Heineken reported full year organic revenue growth of 5.2% to EUR28.4bn. That reflects a 3.1% increase in consolidated beer volumes, with Heineken branded beer volumes growing 8.3% - the best in over a decade.
Operating profit grew 3.9% to EUR4.0bn, as increased revenue was partially offset by increased costs and higher investments in sponsorships, e-commerce and technology.
A final dividend of EUR1.04 per share has been proposed, which would take the total full year payment to EUR1.68 per share, representing a 5% increase on last year.
The shares were up 5.5% following the announcement.
Heinken's longstanding CEO, Jean-Francois van Boxmeer, is leaving after 15 years. The board has nominated Dolf van den Brink, president of the group's Asia Pacific division, as a replacement. It remains to be seen whether the new man will depart substantially from the track set by his predecessor, but for now, here's how things stand.

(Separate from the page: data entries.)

Photosynthesis > photophosphorylation > photosystem I > LHC-I complex > component LHCa5
Lactuca sativa, MapMan bin assignment (PLAZA 5.0)

Identifier: 1.1.4.1.5
Parent terms: is a Photosynthesis > photophosphorylation > photosystem I > LHC-I complex

Genes assigned to this bin (1):
- Lsat_1_v5_gn_4_125840
MapMan bin: Carbohydrate metabolism > nucleotide sugar biosynthesis > UDP-D-glucuronic acid biosynthesis > UDP-D-glucose 6-dehydrogenase
Species: Magnolia biondii
Database: MapMan bin assignment (PLAZA 5.0)
Identifier: 3.13.3.1
Parent terms: is a Carbohydrate metabolism > nucleotide sugar biosynthesis > UDP-D-glucuronic acid biosynthesis

Genes assigned to this bin (3):
- MBI19_g19852_MAGBIO
- MBI07_g11057_MAGBIO
- MBI16_g20807_MAGBIO
# Protein biosynthesis > mRNA quality control > NGD No-Go Decay > DOM34-HBS1 aberrant mRNA detection complex > GTPase component HBS1/SPL33/SKI7

Organism: Elaeis guineensis
Source: MapMan bin assignment (PLAZA 5.0)

Genes assigned to this bin (2):
- p5.00_sc00153_p0021
- p5.00_sc00103_p0114

Identifier: 17.3.3.1.2
Parent terms: is a Protein biosynthesis > mRNA quality control > NGD No-Go Decay > DOM34-HBS1 aberrant mRNA detection complex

Heineken sold 241m hectolitres of beer in the last twelve months, so reports of slowing alcohol consumption in the developed world might reasonably concern investors. It's a trend being driven by the twin challenges of lower consumption among younger people and ageing populations. But on the other hand, alcohol consumption is growing in emerging markets.
These trends are accompanied by increased demand for more premium brands. That's somewhere Heineken has something of an advantage - boasting a stable of brands that includes Amstel and Moretti - as well as the obvious one. The group's been able to deliver fairly healthy operating margins, rising from 13% in 2011 to 16.8% in 2019.

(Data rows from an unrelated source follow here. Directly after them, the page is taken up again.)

AGORA2 Coprococcus comes ERR1022476: Pyruvate metabolism
Organism: Coprococcus comes ERR1022476
15 reactions and 20 genes.

1. aldehyde dehydrogenase (aminoacetaldehyde, nad[c]) (AACGLYDH), EC 1.2.1.3
   Aminoacetaldehyde + H2O + NAD+ ⇌ Glycine + 2 H+ + NADH  (cytosol)
   Genes: ERR1022476.contigs.RAST.CDS.2347
   MetaNetX MNXR27865

2. acetate kinase (ACKr), EC 2.7.2.1
   Acetate + ATP ⇌ Acetyl phosphate + ADP  (cytosol)
   Genes: ERR1022476.contigs.RAST.CDS.2706
   MetaNetX MNXR390

3. phosphotransacetylase (PTAr), EC 2.3.1.8
   Acetyl-CoA + phosphate ⇌ Acetyl phosphate + CoA  (cytosol)
   Genes: ERR1022476.contigs.RAST.CDS.505
   MetaNetX MNXR4502

4. alcohol dehydrogenase (glycerol) (ALCD19), EC 1.1.1.1
   D-Glyceraldehyde + H+ + NADH ⇌ Glycerol + NAD+  (cytosol)
   Genes: ERR1022476.contigs.RAST.CDS.955 or ERR1022476.contigs.RAST.CDS.2606
   MetaNetX MNXR68334

5. alcohol dehydrogenase (butanol) (ALCD4), EC 1.1.1.-
   butanol + NAD+ ⇌ Butanal + H+ + NADH  (cytosol)
   Genes: (ERR1022476.contigs.RAST.CDS.1673 or ERR1022476.contigs.RAST.CDS.336 or ERR1022476.contigs.RAST.CDS.1276) and unknown gene
   MetaNetX MNXR15352

6. D-Lactate Dehydrogenase (LDH_D), EC 1.1.1.28
   D-lactate + NAD+ ⇌ H+ + NADH + Pyruvate  (cytosol)
   Rhea 16372; KEGG R00704; MetaNetX MNXR101037

7. pyruvate formate lyase (PFL), EC 2.3.1.54
   CoA + Pyruvate → Acetyl-CoA + Formate  (cytosol)
   Genes: (ERR1022476.contigs.RAST.CDS.2405 or ERR1022476.contigs.RAST.CDS.631) or (ERR1022476.contigs.RAST.CDS.2406 or ERR1022476.contigs.RAST.CDS.633)
   MetaNetX MNXR4175

8. Acetyl-CoA:carbon-dioxide ligase (ADP-forming) (ACCOACL), EC 6.4.1.2
   Acetyl-CoA + Carboxybiotin-carboxyl-carrier protein → Holocarboxylase (biotin covalent bound to Lys residue of apoC) + Malonyl-CoA  (cytosol)
   Genes: ERR1022476.contigs.RAST.CDS.3304 and (ERR1022476.contigs.RAST.CDS.1743 or ERR1022476.contigs.RAST.CDS.3304)
   MetaNetX MNXR48676

9. Pyruvate-flavodoxin oxidoreductase (EC 1.2.7.-) (POR4), EC 1.2.7.1
   Acetyl-CoA + CO2 + Reduced ferredoxin ⇌ CoA + Oxidized ferredoxin + H+ + Pyruvate  (cytosol)
   Genes: ERR1022476.contigs.RAST.CDS.909
   MetaNetX MNXR84837

10. L-Lactate dehydrogenase, irreversible (L_LACD)
   2 Ferricytochrome c + L-lactate → 2 Ferrocytochrome C + 2 H+ + Pyruvate  (cytosol)
   Genes: ERR1022476.contigs.RAST.CDS.1889 or ERR1022476.contigs.RAST.CDS.2931

11. L-Lactate dehydrogenase (ubiquinone) (L_LACD2), EC 1.1.2.3
   L-lactate + Ubiquinone-8 → Pyruvate + Ubiquinol-8  (cytosol)
   Genes: ERR1022476.contigs.RAST.CDS.1889 or ERR1022476.contigs.RAST.CDS.2931
   MetaNetX MNXR55668

12. L-Lactate dehydrogenase (menaquinone) (L_LACD3), EC 1.1.2.3
   L-lactate + Menaquinone 8 → Menaquinol 8 + Pyruvate  (cytosol)
   Genes: ERR1022476.contigs.RAST.CDS.1889 or ERR1022476.contigs.RAST.CDS.2931
   MetaNetX MNXR69304

13. Malic Enzyme (NADP) (ME2), EC 1.1.1.40
   L-malate + NADP+ → CO2 + NADPH + Pyruvate  (cytosol)
   Genes: ERR1022476.contigs.RAST.CDS.2615
   Rhea 18256; KEGG R00216; MetaNetX MNXR101443

14. Methylglyoxal Synthase (MGSA), EC 4.2.3.3
   Dihydroxyacetone phosphate → methylglyoxal + phosphate  (cytosol)
   Genes: ERR1022476.contigs.RAST.CDS.1104
   Rhea 17940; KEGG R01016; MetaNetX MNXR101551

15. Lactoylglutathione Lyase (LGTHL), EC 4.4.1.5
   Reduced glutathione + methylglyoxal → (R)-S-lactoylglutathionate(1-)  (cytosol)
   Genes: ERR1022476.contigs.RAST.CDS.2331
   Rhea 19072; KEGG R02530; MetaNetX MNXR100355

However, Heineken's margins are still some way behind its bigger rival, AB InBev. While this isn't really a good thing, it does mean there's still room for improvement, and we don't see why Heineken shouldn't be able to close the gap over time. That said, it won't be an overnight fix, and the group's most recent results have been a step backwards.
The group's balance sheet is stronger than some of its rivals. Management wants to improve it further, and lower debt could provide some relative stability should things take a turn for the worse.
In the long run we think Heineken's got what it takes to balance the equation and keep growing profits. However, the challenges in developed markets are real and might see growth stall in the immediate future. Given the shares currently trade on a PE ratio of 20.6 , some way above the 10 year average, the shares could be volatile in the years ahead. Still, progress should be enough to keep the dividend bubbling up from the 1.9% yield on offer over the next year- remember though there are no guarantees.
Full year results (organic growth rates and underlying figures)
In Europe full year revenue grew 2% to EUR10.6bn despite volumes falling 0.4%. Volumes fell in every major European market expect for Italy, offset by a favourable performance from Heineken ®, Desperados and Birra Moretti. The group's premium and Low or No Alcohol (LONO) portfolios volume grew by mid-single digits. Operating profit for the region fell 0.8% to EUR1.4bn, reflecting increased investment in digital and technology platforms.
On the other hand, revenue in the Americas grew 7.5% to EUR7.4bn and operating profit rose 4.6% to EUR1.2bn, with growth in Mexico and Brazil partly offset by the USA. Volumes increased 1%, and the premium portfolio was up by double digits, led by HeinekenÂ® in Brazil. In the USA volumes declined, partly due to shortages of 24oz cans.
Africa Middle East & Eastern Europe saw 8.9% revenue growth to EUR3.4bn. However, operating profit fell 0.2% to EUR408m. Overall volumes grew 4.2%, although the premium portfolio was up by double digits.
Asia Pacific saw revenue rise 10.9% to EUR3.2bn and operating profit 12.1% to EUR1.1bn, driven by Vietnam and Cambodia. Volumes were up 11.8%, and the premium portfolio was up high-single digits thanks to Tiger and Heineken.
Heineken's net debt increased from EUR12.1bn to EUR15.3bn following accounting changes and transactions in China. Net debt is currently 2.6x cash profits, and the group continues to target a ratio of less than 2.5x.
Management expects "superior top-line growth driven by volume, price and premiumisation", and mid-single digit operating profit growth in 2020, barring major economic or political shocks.
Unless otherwise stated estimates, including prospective yields, are a consensus of analyst forecasts provided by Thomson Reuters. These estimates are not a reliable indicator of future performance. Yields are variable and not guaranteed. Investments rise and fall in value so investors could make a loss.